Да, сердце бедное не дремлет, и ждет, и постоянно внемлет; молчит забота, меркнет свет; вопросы есть, ответов нет!

РОБЕРТ УИЛЬЯМ СЕРВИС (1874–1958)

ВЫСТРЕЛ ДЭНА МАК-ГРЮ

Для крепких парней салун «Маламут» хорош и ночью и днем; Там есть механическое фоно и славный лабух при нём; Сорвиголова Мак-Грю шпилял сам за себя в углу, И как назло ему везло возле Красотки Лу.
За дверью — холод за пятьдесят, но вдруг, опустивши лоб, В салун ввалился злющий, как пес, береговик-златокоп. Он был слабей, чем блоха зимой, он выглядел мертвяком, Однако на всех заказал выпивон — заплатил золотым песком. Был с тем чужаком никто не знаком, — я точно вам говорю, — Но пили мы с ним, и последним пил Сорвиголова Мак-Грю.
А гость глазами по залу стрелял, и светилось в них колдовство; Он смотрел на меня, будто морем огня жизнь окружила его; Он в бороду врос, он, как хворый пес, чуял погибель свою, Из бутыли по капле цедил абсент и не глядел на струю. Я ломал башку: что за тип такой пришел сквозь пургу и мглу, — Но еще внимательнее за ним следила Красотка Лу.
А взгляд его по салуну скользил, и было понять мудрено, Что ищет он, — но увидел гость полуживое фоно. Тапер, что рэгтаймы играл, как раз пошел принять стопаря, А гость уселся на место его, ни слова не говоря. В оленьей поддевке, тощий, неловкий, — мне слов-то не подобрать, — С размаху вцепился в клавиши он — и как он умел играть!
Доводилось ли вам Великую Глушь видеть под полной луной, Где ледяные горы полны слышимой тишиной; Где разве что воет полярный волк, где, от смерти на волосок, Ты ищешь ту проклятую дрянь, что зовут «золотой песок», И где небосклоном — красным, зеленым — сполохи мчатся прочь? Вот это и были ноты его… голод, звезды и ночь.
Тот голод, какого не утолят бобы и жирный бекон. Голод, который от дома вдали терзает нас испокон.

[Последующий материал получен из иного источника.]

Reaction sequence 11
(1) Phosphoenolpyruvate + D-Erythrose 4-phosphate <=> 2-Dehydro-3-deoxy-D-arabino-heptonate 7-phosphate. Phosphoenolpyruvate + D-Erythrose 4-phosphate + H2O <=> 2-Dehydro-3-deoxy-D-arabino-heptonate 7-phosphate + Orthophosphate (R01826, EC 2.5.1.54). Catalysed by 3-deoxy-7-phosphoheptulonate synthase: aroG (AMOL_2474).
(2) 2-Dehydro-3-deoxy-D-arabino-heptonate 7-phosphate <=> 3-Dehydroquinate. 2-Dehydro-3-deoxy-D-arabino-heptonate 7-phosphate <=> 3-Dehydroquinate + Orthophosphate (R03083, EC 4.2.3.4). Catalysed by 3-dehydroquinate synthase: aroB (AMOL_1254).
(3) 3-Dehydroquinate <=> 3-Dehydroshikimate. 3-Dehydroquinate <=> 3-Dehydroshikimate + H2O (R03084, EC 4.2.1.10). Catalysed by 3-dehydroquinate dehydratase II: aroD (AMOL_0530).
(4) 3-Dehydroshikimate <=> Shikimate. Shikimate + NADP+ <=> 3-Dehydroshikimate + NADPH + H+ (R02413, EC 1.1.1.25). Catalysed by shikimate dehydrogenase: aroE (AMOL_1568).
(5) Shikimate <=> Shikimate 3-phosphate. ATP + Shikimate <=> ADP + Shikimate 3-phosphate (R02412, EC 2.7.1.71). Catalysed by shikimate kinase: aroK (AMOL_0430).
(6) Shikimate 3-phosphate <=> 5-O-(1-Carboxyvinyl)-3-phosphoshikimate. Phosphoenolpyruvate + Shikimate 3-phosphate <=> Orthophosphate + 5-O-(1-Carboxyvinyl)-3-phosphoshikimate (R03460, EC 2.5.1.19). Catalysed by 3-phosphoshikimate 1-carboxyvinyltransferase: aroA (AMOL_0327).
(7) 5-O-(1-Carboxyvinyl)-3-phosphoshikimate <=> Chorismate. 5-O-(1-Carboxyvinyl)-3-phosphoshikimate <=> Chorismate + Orthophosphate (R01714, EC 4.2.3.5). Catalysed by chorismate synthase: aroC (AMOL_2035).

Reaction sequence 12
(1) Oxaloacetate + Acetyl-CoA <=> Citrate. Citrate + CoA <=> Acetyl-CoA + H2O + Oxaloacetate (R00351, EC 2.3.3.1, 2.3.3.5). Catalysed by citrate synthase: gltA (AMOL_2355); 2-methylcitrate synthase: prpC (AMOL_2404).
(2) Citrate <=> Isocitrate. Citrate <=> cis-Aconitate + H2O (R01325, EC 4.2.1.3). Catalysed by aconitate hydratase 2 / 2-methylisocitrate dehydratase: acnB (AMOL_1073). Then: Isocitrate <=> cis-Aconitate + H2O (R01900, EC 4.2.1.3). Catalysed by aconitate hydratase 2 / 2-methylisocitrate dehydratase: acnB. Alternatively: Citrate <=> Isocitrate (R01324, EC 4.2.1.3). Catalysed by aconitate hydratase 2 / 2-methylisocitrate dehydratase: acnB.
(3) Isocitrate <=> 2-Oxoglutarate. Isocitrate + NADP+ <=> Oxalosuccinate + NADPH + H+ (R01899, EC 1.1.1.42). Catalysed by isocitrate dehydrogenase: icd (AMOL_1648). Then: Oxalosuccinate <=> 2-Oxoglutarate + CO2 (R00268, EC 1.1.1.42). Catalysed by isocitrate dehydrogenase: icd. Alternatively: Isocitrate + NADP+ <=> 2-Oxoglutarate + CO2 + NADPH + H+ (R00267, EC 1.1.1.42). Catalysed by isocitrate dehydrogenase: icd.

Reaction sequence 13
(1) D-Fructose 6-phosphate <=> D-Glucosamine 6-phosphate. L-Glutamine + D-Fructose 6-phosphate <=> L-Glutamate + D-Glucosamine 6-phosphate (R00768, EC 2.6.1.16). Catalysed by glutamine---fructose-6-phosphate transaminase (isomerizing): glmS (AMOL_0490).
(2) D-Glucosamine 6-phosphate <=> alpha-D-Glucosamine 1-phosphate. alpha-D-Glucosamine 1-phosphate <=> D-Glucosamine 6-phosphate (R02060, EC 5.4.2.10). Catalysed by phosphoglucosamine mutase: glmM (AMOL_0207).
(3) alpha-D-Glucosamine 1-phosphate <=> N-Acetyl-alpha-D-glucosamine 1-phosphate. Acetyl-CoA + alpha-D-Glucosamine 1-phosphate <=> CoA + N-Acetyl-alpha-D-glucosamine 1-phosphate (R05332, EC 2.3.1.157). Catalysed by bifunctional UDP-N-acetylglucosamine pyrophosphorylase / glucosamine-1-phosphate N-acetyltransferase: glmU (AMOL_2595).
(4) N-Acetyl-alpha-D-glucosamine 1-phosphate <=> UDP-N-acetyl-alpha-D-glucosamine. UTP + N-Acetyl-alpha-D-glucosamine 1-phosphate <=> Diphosphate + UDP-N-acetyl-alpha-D-glucosamine (R00416, EC 2.7.7.23). Catalysed by bifunctional UDP-N-acetylglucosamine pyrophosphorylase / glucosamine-1-phosphate N-acetyltransferase: glmU.
(5) UDP-N-acetyl-alpha-D-glucosamine <=> UDP-N-acetyl-3-(1-carboxyvinyl)-D-glucosamine. Phosphoenolpyruvate + UDP-N-acetyl-alpha-D-glucosamine <=> UDP-N-acetyl-3-(1-carboxyvinyl)-D-glucosamine + Orthophosphate (R00660, EC 2.5.1.7). Catalysed by UDP-N-acetylglucosamine 1-carboxyvinyltransferase: murA (AMOL_0169).
(6) UDP-N-acetyl-3-(1-carboxyvinyl)-D-glucosamine <=> UDP-N-acetylmuramate. UDP-N-acetylmuramate + NAD+ <=> UDP-N-acetyl-3-(1-carboxyvinyl)-D-glucosamine + NADH + H+ (R03191, EC 1.3.1.98). Catalysed by UDP-N-acetylmuramate dehydrogenase: murB (AMOL_2629). Alternatively: UDP-N-acetylmuramate + NADP+ <=> UDP-N-acetyl-3-(1-carboxyvinyl)-D-glucosamine + NADPH + H+ (R03192, EC 1.3.1.98). Catalysed by UDP-N-acetylmuramate dehydrogenase: murB.

Reaction sequence 14
(1) Chorismate <=> Anthranilate. Chorismate + Ammonia <=> Anthranilate + Pyruvate + H2O (R00985, EC 4.1.3.27). Catalysed by anthranilate synthase component I: trpE (AMOL_0757); anthranilate synthase component II: trpG (AMOL_2343). Alternatively: Chorismate + L-Glutamine <=> Anthranilate + Pyruvate + L-Glutamate (R00986, EC 4.1.3.27). Catalysed by anthranilate synthase component I: trpE; anthranilate synthase component II: trpG.
(2) Anthranilate <=> N-(5-Phospho-D-ribosyl)anthranilate. N-(5-Phospho-D-ribosyl)anthranilate + Diphosphate <=> Anthranilate + 5-Phospho-alpha-D-ribose 1-diphosphate (R01073, EC 2.4.2.18). Catalysed by anthranilate phosphoribosyltransferase: trpD (AMOL_1388).
(3) N-(5-Phospho-D-ribosyl)anthranilate <=> 1-(2-Carboxyphenylamino)-1-deoxy-D-ribulose 5-phosphate (R03509, EC 5.3.1.24). Catalysed by phosphoribosylanthranilate isomerase: trpF (AMOL_1872).
(4) 1-(2-Carboxyphenylamino)-1-deoxy-D-ribulose 5-phosphate <=> Indoleglycerol phosphate. 1-(2-Carboxyphenylamino)-1-deoxy-D-ribulose 5-phosphate <=> Indoleglycerol phosphate + CO2 + H2O (R03508, EC 4.1.1.48). Catalysed by indole-3-glycerol phosphate synthase: trpC (AMOL_1861).
(5) Indoleglycerol phosphate <=> L-Tryptophan. L-Serine + Indoleglycerol phosphate <=> L-Tryptophan + D-Glyceraldehyde 3-phosphate + H2O (R02722, EC 4.2.1.20). Catalysed by tryptophan synthase alpha chain: trpA (AMOL_2143); tryptophan synthase beta chain: trpB1 (AMOL_0775), trpB2 (AMOL_1369).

Пронимает тоскою по теплу и покою, ломает крепких парней; Голод по родине и семье, но по женщине — всех сильней: Кто, как не женщина, исцелит, склонясь к твоему челу? (Как страшно смотрелась под слоем румян красотка по имени Лу!)

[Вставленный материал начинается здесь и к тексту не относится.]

bin2_IDBA_re-assembly_contigs.fa_assembly.RAST.mdl (vicru93/Community-scale-metabolic-modelling-in-AD): Lipopolysaccharide biosynthesis
Organism: an organism or community that the file does not name
12 reactions and 2 genes.
The model file names no subsystems; reactions are grouped by the subsystem or pathway that their identifiers have in BiGG, VMH, KEGG or MetaCyc.

1. (R)-3-Hydroxytetradecanoly-[acyl-carrier-protein]:UDP-N-acetyl-glucosamine 3-O-(3-hydroxytetradecanoyl)transferase, EC 2.3.1.129
   UDP-N-acetylglucosamine + H+ + HMA -> UDP-3-O-(beta-hydroxymyristoyl)-N-acetylglucosamine + ACP  (cytosol)
   Genes: bin2_IDBA_re-assembly_contigs.fa_assembly.RAST.CDS.1323 and bin2_IDBA_re-assembly_contigs.fa_assembly.RAST.CDS.1323_mRNA
   Rhea 13928, 13926; KEGG R04567; MetaNetX MNXR105028

2. UDP-3-O-[(3R)-3-hydroxymyristoyl]-N-acetylglucosamine amidohydrolase, EC 3.5.1.108
   H2O + UDP-3-O-(beta-hydroxymyristoyl)-N-acetylglucosamine -> Acetate + UDP-3-O-(beta-hydroxymyristoyl)-D-glucosamine  (cytosol)
   Rhea 25210, 25212; KEGG R04587; MetaNetX MNXR105110, MNXR142041

3. (3R)-3-hydroxymyristoyl-[acyl-carrier protein]:UDP-3-O-[(3R)-3-hydroxymyristoyl]-alpha-D-glucosamine N-acetyltransferase, EC 2.3.1.191
   UDP-3-O-(beta-hydroxymyristoyl)-D-glucosamine + HMA -> UDP-2,3-bis(3-hydroxytetradecanoyl)glucosamine + ACP  (cytosol)
   Rhea 17820, 17818; KEGG R04550; MetaNetX MNXR138889, MNXR142219

4. UDP-2,3-bis(3-hydroxytetradecanoyl)glucosamine:2,3-bis-(3-hydroxytetradecanoyl)-alpha-D-glucosaminyl-1-phosphate 2,3-bis(3-hydroxytetradecanoyl)-glucosaminyltransferase, EC 2.4.1.182
   UDP-2,3-bis(3-hydroxytetradecanoyl)glucosamine + Lipid X -> UDP + Lipid A disaccharide  (cytosol)
   Rhea 22671, 22669; KEGG R04606; MetaNetX MNXR101119

5. ATP:2,3,2',3'-tetrakis(3-hydroxytetradecanoyl)-D-glucosaminyl-beta-D-1,6-glucosaminyl-alpha-phosphate 4-O'-phosphotransferase, EC 2.7.1.130
   Lipid A disaccharide + ATP -> Lipid IV(A) + ADP + H+  (cytosol)
   Rhea 20701, 20703; KEGG R04657; MetaNetX MNXR104762

6. CMP-3-deoxy-D-manno-oct-2-ulosonate:lipid IVA 3-deoxy-D-manno-oct-2-ulosonate transferase, EC 2.4.99.12
   CMP-KDO + Lipid IV(A) -> CMP + H+ + KDO-lipid IV(A)  (cytosol)
   Rhea 28069, 28067; KEGG R04658; MetaNetX MNXR101683

7. CMP-3-deoxy-D-manno-oct-2-ulosonate:(KDO)-lipid IVA 3-deoxy-D-manno-oct-2-ulosonate transferase, EC 2.4.99.13
   KDO-lipid IV(A) + CMP-KDO -> CMP + H+ + kdo2-lipid iva  (cytosol)
   Rhea 28063, 28065; KEGG R05074, R06285; MetaNetX MNXR101684

8. Endotoxin Synthesis (lauroyl transferase), EC 2.3.1.-, 2.3.1.241
   kdo2-lipid iva + Dodecanoyl-ACP -> Lauroyl-KDO2-lipid IV(A) + ACP  (cytosol)
   Rhea 28445, 28443; KEGG R05146; MetaNetX MNXR116017, MNXR109353

9. UDP-2,3-bis[(3R)-3-hydroxymyristoyl]-alpha-D-glucosamine 2,3-bis[(3R)-3-hydroxymyristoyl]-beta-D-glucosaminyl 1-phosphate phosphohydrolase, EC 3.6.1.54
   H2O + UDP-2,3-bis(3-hydroxytetradecanoyl)glucosamine -> 2 H+ + UMP + Lipid X  (cytosol)
   Rhea 25214, 25216; KEGG R04549; MetaNetX MNXR105170

10. phosphoenolpyruvate:D-arabinose-5-phosphate C-(1-carboxyvinyl)transferase (phosphate-hydrolysing, 2-carboxy-2-oxoethyl-forming), EC 2.5.1.55, 4.1.2.16
   H2O + Phosphoenolpyruvate + D-Arabinose5-phosphate -> 3-Deoxy-D-manno-octulosonate8-phosphate + Phosphate  (cytosol)
   Rhea 14056, 14054; KEGG R03254; MetaNetX MNXR100934

11. 3-Deoxy-D-manno-octulosonate-8-phosphate 8-phosphohydrolase, EC 3.1.3.45
   H2O + 3-Deoxy-D-manno-octulosonate8-phosphate -> KDO + Phosphate  (cytosol)
   Rhea 11503, 11501; KEGG R03350; MetaNetX MNXR108110, MNXR100933

12. CTP:3-deoxy-D-manno-octulosonate cytidylyltransferase, EC 2.7.7.38
   CTP + KDO -> CMP-KDO + PPi + H+  (cytosol)
   Rhea 23451, 23449; KEGG R03351; MetaNetX MNXR108111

Но музыка стала совсем другой, сделалась еле слышна, Объяснив, что прожита жизнь зазря и отныне ей — грош цена; Если женщину кто-то увел твою, то, значит, она лгала, И лучше сдохнуть в своей норе, ибо всё сгорело дотла, И остался разве что вопль души, точно вам говорю… «Я, пожалуй, сыграю открытый мизер», — вымолвил Дэн Мак-Грю.
Стихала музыка… Но, как поток, она вскипела к концу, Бурля через край: «Приди, покарай», — и кровь прилила к лицу. Пришло желание мстить за всё, — да разве только оно? Тупая жажда — убить, убить… Тогда замокло фоно. Он взглянул на нас, — я подобных глаз не видел, не буду врать; В оленьей поддевке, тощий, неловкий, — мне слов-то не подобрать; И спокойно так нам сказал чужак: «Я, конечно, вам незнаком, Но молчать не могу, и я не солгу, клянусь моим кошельком: Вы толпа слепцов, — в конце-то концов, никого за то не корю, Только чертов кобель тут засел меж вас… и зовут его Дэн Мак-Грю!»